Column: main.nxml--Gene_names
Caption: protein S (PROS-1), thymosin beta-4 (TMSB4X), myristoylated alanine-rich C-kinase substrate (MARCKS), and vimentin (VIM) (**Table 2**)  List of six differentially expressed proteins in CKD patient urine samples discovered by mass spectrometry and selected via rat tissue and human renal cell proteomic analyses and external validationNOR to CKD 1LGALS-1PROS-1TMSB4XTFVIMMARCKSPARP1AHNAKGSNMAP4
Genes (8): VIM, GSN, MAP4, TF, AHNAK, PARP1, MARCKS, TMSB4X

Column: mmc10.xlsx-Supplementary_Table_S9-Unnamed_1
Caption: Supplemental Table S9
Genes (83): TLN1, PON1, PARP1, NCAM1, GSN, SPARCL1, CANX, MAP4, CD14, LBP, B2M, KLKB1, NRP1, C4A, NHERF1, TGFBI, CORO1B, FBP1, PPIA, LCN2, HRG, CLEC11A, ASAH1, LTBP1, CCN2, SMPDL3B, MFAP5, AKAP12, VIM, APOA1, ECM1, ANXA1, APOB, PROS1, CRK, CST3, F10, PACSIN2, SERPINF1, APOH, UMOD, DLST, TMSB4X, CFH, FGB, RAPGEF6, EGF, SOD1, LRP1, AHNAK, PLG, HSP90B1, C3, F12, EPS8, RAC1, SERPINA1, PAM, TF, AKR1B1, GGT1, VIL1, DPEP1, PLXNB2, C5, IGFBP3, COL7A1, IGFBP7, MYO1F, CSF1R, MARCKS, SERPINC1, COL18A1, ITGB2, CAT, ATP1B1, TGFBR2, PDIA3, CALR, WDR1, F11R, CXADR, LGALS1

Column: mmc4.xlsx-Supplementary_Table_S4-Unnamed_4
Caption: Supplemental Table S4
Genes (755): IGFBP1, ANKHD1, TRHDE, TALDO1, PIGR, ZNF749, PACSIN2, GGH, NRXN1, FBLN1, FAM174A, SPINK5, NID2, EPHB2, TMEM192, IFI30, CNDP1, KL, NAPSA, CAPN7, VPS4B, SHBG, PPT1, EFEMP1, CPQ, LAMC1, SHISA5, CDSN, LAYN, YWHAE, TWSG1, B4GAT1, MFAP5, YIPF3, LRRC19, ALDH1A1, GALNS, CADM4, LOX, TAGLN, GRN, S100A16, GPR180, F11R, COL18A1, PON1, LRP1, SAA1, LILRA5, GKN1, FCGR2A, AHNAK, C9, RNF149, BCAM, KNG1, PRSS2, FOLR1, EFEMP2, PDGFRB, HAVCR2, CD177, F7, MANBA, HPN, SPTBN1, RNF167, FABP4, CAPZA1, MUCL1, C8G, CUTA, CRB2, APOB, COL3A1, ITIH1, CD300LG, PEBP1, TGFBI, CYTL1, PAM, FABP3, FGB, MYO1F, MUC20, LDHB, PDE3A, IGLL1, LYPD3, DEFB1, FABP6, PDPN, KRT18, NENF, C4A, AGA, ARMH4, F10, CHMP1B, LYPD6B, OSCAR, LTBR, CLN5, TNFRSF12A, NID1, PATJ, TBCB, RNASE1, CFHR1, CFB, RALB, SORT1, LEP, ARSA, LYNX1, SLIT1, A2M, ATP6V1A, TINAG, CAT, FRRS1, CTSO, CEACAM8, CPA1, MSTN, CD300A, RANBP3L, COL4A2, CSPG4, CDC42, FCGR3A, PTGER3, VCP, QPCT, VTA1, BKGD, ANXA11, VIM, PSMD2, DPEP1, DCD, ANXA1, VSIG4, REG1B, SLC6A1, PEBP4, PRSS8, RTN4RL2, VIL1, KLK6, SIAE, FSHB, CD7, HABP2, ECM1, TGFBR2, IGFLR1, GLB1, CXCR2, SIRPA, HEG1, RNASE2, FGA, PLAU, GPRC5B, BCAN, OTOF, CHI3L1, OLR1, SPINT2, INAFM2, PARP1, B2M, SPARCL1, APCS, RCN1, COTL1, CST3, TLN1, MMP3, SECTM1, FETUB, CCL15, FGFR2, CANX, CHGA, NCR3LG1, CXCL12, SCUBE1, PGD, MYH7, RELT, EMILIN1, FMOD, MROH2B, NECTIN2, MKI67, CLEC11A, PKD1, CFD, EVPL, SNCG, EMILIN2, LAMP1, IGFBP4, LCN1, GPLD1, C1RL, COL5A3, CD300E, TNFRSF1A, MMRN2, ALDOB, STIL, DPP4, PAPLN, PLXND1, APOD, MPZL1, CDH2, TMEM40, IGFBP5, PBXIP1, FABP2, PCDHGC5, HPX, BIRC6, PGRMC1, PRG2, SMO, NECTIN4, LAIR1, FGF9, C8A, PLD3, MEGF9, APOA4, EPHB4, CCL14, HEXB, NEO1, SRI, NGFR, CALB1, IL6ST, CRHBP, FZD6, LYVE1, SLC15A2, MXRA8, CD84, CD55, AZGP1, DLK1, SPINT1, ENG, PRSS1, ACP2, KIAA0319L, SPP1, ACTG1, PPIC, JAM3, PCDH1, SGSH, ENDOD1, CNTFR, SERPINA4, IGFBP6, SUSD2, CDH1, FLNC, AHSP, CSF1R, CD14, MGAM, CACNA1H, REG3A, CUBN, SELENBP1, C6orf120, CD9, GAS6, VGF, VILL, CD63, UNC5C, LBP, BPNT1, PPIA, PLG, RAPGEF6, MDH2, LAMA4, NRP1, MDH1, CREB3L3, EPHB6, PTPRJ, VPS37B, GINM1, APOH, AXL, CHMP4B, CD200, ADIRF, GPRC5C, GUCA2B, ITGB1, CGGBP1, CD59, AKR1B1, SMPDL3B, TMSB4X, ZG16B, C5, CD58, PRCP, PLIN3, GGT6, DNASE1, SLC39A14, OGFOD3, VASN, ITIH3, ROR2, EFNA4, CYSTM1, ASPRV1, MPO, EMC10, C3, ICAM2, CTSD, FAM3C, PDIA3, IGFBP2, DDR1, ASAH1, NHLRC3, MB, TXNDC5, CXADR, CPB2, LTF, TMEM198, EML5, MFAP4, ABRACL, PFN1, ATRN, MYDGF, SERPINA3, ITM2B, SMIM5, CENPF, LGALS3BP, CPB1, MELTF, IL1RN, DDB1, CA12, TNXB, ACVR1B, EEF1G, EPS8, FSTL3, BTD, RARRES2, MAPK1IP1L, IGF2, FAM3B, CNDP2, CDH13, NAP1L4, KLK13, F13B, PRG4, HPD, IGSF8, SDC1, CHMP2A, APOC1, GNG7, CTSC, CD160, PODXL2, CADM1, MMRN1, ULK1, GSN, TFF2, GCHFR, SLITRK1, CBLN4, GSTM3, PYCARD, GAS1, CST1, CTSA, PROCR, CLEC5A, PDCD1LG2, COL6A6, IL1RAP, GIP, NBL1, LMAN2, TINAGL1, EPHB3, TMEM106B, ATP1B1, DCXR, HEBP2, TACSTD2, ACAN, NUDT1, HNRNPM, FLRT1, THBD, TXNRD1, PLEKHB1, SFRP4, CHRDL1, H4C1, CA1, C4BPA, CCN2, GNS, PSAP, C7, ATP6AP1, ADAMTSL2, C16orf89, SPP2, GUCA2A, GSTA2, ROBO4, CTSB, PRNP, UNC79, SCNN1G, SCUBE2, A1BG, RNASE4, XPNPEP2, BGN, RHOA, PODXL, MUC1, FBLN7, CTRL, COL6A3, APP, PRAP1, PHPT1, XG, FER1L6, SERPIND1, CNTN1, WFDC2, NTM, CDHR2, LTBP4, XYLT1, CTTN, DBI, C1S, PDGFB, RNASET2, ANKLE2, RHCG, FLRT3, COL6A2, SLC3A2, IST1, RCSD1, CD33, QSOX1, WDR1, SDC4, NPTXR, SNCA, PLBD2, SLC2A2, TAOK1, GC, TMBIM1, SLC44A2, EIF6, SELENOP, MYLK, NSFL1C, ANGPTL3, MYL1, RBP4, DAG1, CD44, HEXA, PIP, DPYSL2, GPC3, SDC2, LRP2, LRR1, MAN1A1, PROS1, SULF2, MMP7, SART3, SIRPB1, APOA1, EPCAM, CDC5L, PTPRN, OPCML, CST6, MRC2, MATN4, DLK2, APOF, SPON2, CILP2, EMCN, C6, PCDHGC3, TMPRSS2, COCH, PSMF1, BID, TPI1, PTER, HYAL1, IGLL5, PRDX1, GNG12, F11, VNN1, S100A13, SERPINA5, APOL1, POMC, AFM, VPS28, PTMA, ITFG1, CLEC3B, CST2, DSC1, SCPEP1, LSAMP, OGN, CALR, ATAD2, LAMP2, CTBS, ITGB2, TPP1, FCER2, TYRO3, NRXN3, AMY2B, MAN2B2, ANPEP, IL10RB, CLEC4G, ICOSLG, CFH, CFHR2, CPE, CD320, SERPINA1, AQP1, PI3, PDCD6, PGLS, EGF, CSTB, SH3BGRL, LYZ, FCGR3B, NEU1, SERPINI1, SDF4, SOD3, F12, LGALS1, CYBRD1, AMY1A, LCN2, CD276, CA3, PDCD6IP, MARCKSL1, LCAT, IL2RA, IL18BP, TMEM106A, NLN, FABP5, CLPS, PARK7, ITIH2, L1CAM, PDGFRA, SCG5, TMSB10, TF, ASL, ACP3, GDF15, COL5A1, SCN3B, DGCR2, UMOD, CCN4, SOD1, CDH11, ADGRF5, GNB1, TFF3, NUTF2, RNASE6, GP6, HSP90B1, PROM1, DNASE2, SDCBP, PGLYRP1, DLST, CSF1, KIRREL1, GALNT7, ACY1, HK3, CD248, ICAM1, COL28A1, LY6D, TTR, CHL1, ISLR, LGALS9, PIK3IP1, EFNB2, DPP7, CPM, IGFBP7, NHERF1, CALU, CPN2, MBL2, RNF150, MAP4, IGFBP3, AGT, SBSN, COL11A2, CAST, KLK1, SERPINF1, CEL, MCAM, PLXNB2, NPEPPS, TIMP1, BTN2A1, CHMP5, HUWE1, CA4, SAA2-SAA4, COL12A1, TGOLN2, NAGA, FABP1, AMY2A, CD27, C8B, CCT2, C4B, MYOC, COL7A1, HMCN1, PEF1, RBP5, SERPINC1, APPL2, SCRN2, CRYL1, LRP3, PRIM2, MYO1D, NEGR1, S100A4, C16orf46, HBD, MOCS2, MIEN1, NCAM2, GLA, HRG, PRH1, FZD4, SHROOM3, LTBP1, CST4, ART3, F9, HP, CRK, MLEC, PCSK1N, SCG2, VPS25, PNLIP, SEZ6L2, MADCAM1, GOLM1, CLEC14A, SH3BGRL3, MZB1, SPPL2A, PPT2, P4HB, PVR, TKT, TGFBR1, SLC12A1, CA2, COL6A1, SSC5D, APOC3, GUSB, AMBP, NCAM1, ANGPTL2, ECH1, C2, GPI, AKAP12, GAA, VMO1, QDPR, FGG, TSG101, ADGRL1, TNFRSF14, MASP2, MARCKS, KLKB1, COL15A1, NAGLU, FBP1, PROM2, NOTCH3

####

• _Exercise description_: Transcribe the entries above word for word, from the first line through the line containing "Column: mmc4.xlsx-Supplementary_Table_S4-Unnamed_4", and nothing else.

• _Problem solution_:
Column: main.nxml--Gene_names
Caption: protein S (PROS-1), thymosin beta-4 (TMSB4X), myristoylated alanine-rich C-kinase substrate (MARCKS), and vimentin (VIM) (**Table 2**)  List of six differentially expressed proteins in CKD patient urine samples discovered by mass spectrometry and selected via rat tissue and human renal cell proteomic analyses and external validationNOR to CKD 1LGALS-1PROS-1TMSB4XTFVIMMARCKSPARP1AHNAKGSNMAP4
Genes (8): VIM, GSN, MAP4, TF, AHNAK, PARP1, MARCKS, TMSB4X

Column: mmc10.xlsx-Supplementary_Table_S9-Unnamed_1
Caption: Supplemental Table S9
Genes (83): TLN1, PON1, PARP1, NCAM1, GSN, SPARCL1, CANX, MAP4, CD14, LBP, B2M, KLKB1, NRP1, C4A, NHERF1, TGFBI, CORO1B, FBP1, PPIA, LCN2, HRG, CLEC11A, ASAH1, LTBP1, CCN2, SMPDL3B, MFAP5, AKAP12, VIM, APOA1, ECM1, ANXA1, APOB, PROS1, CRK, CST3, F10, PACSIN2, SERPINF1, APOH, UMOD, DLST, TMSB4X, CFH, FGB, RAPGEF6, EGF, SOD1, LRP1, AHNAK, PLG, HSP90B1, C3, F12, EPS8, RAC1, SERPINA1, PAM, TF, AKR1B1, GGT1, VIL1, DPEP1, PLXNB2, C5, IGFBP3, COL7A1, IGFBP7, MYO1F, CSF1R, MARCKS, SERPINC1, COL18A1, ITGB2, CAT, ATP1B1, TGFBR2, PDIA3, CALR, WDR1, F11R, CXADR, LGALS1

Column: mmc4.xlsx-Supplementary_Table_S4-Unnamed_4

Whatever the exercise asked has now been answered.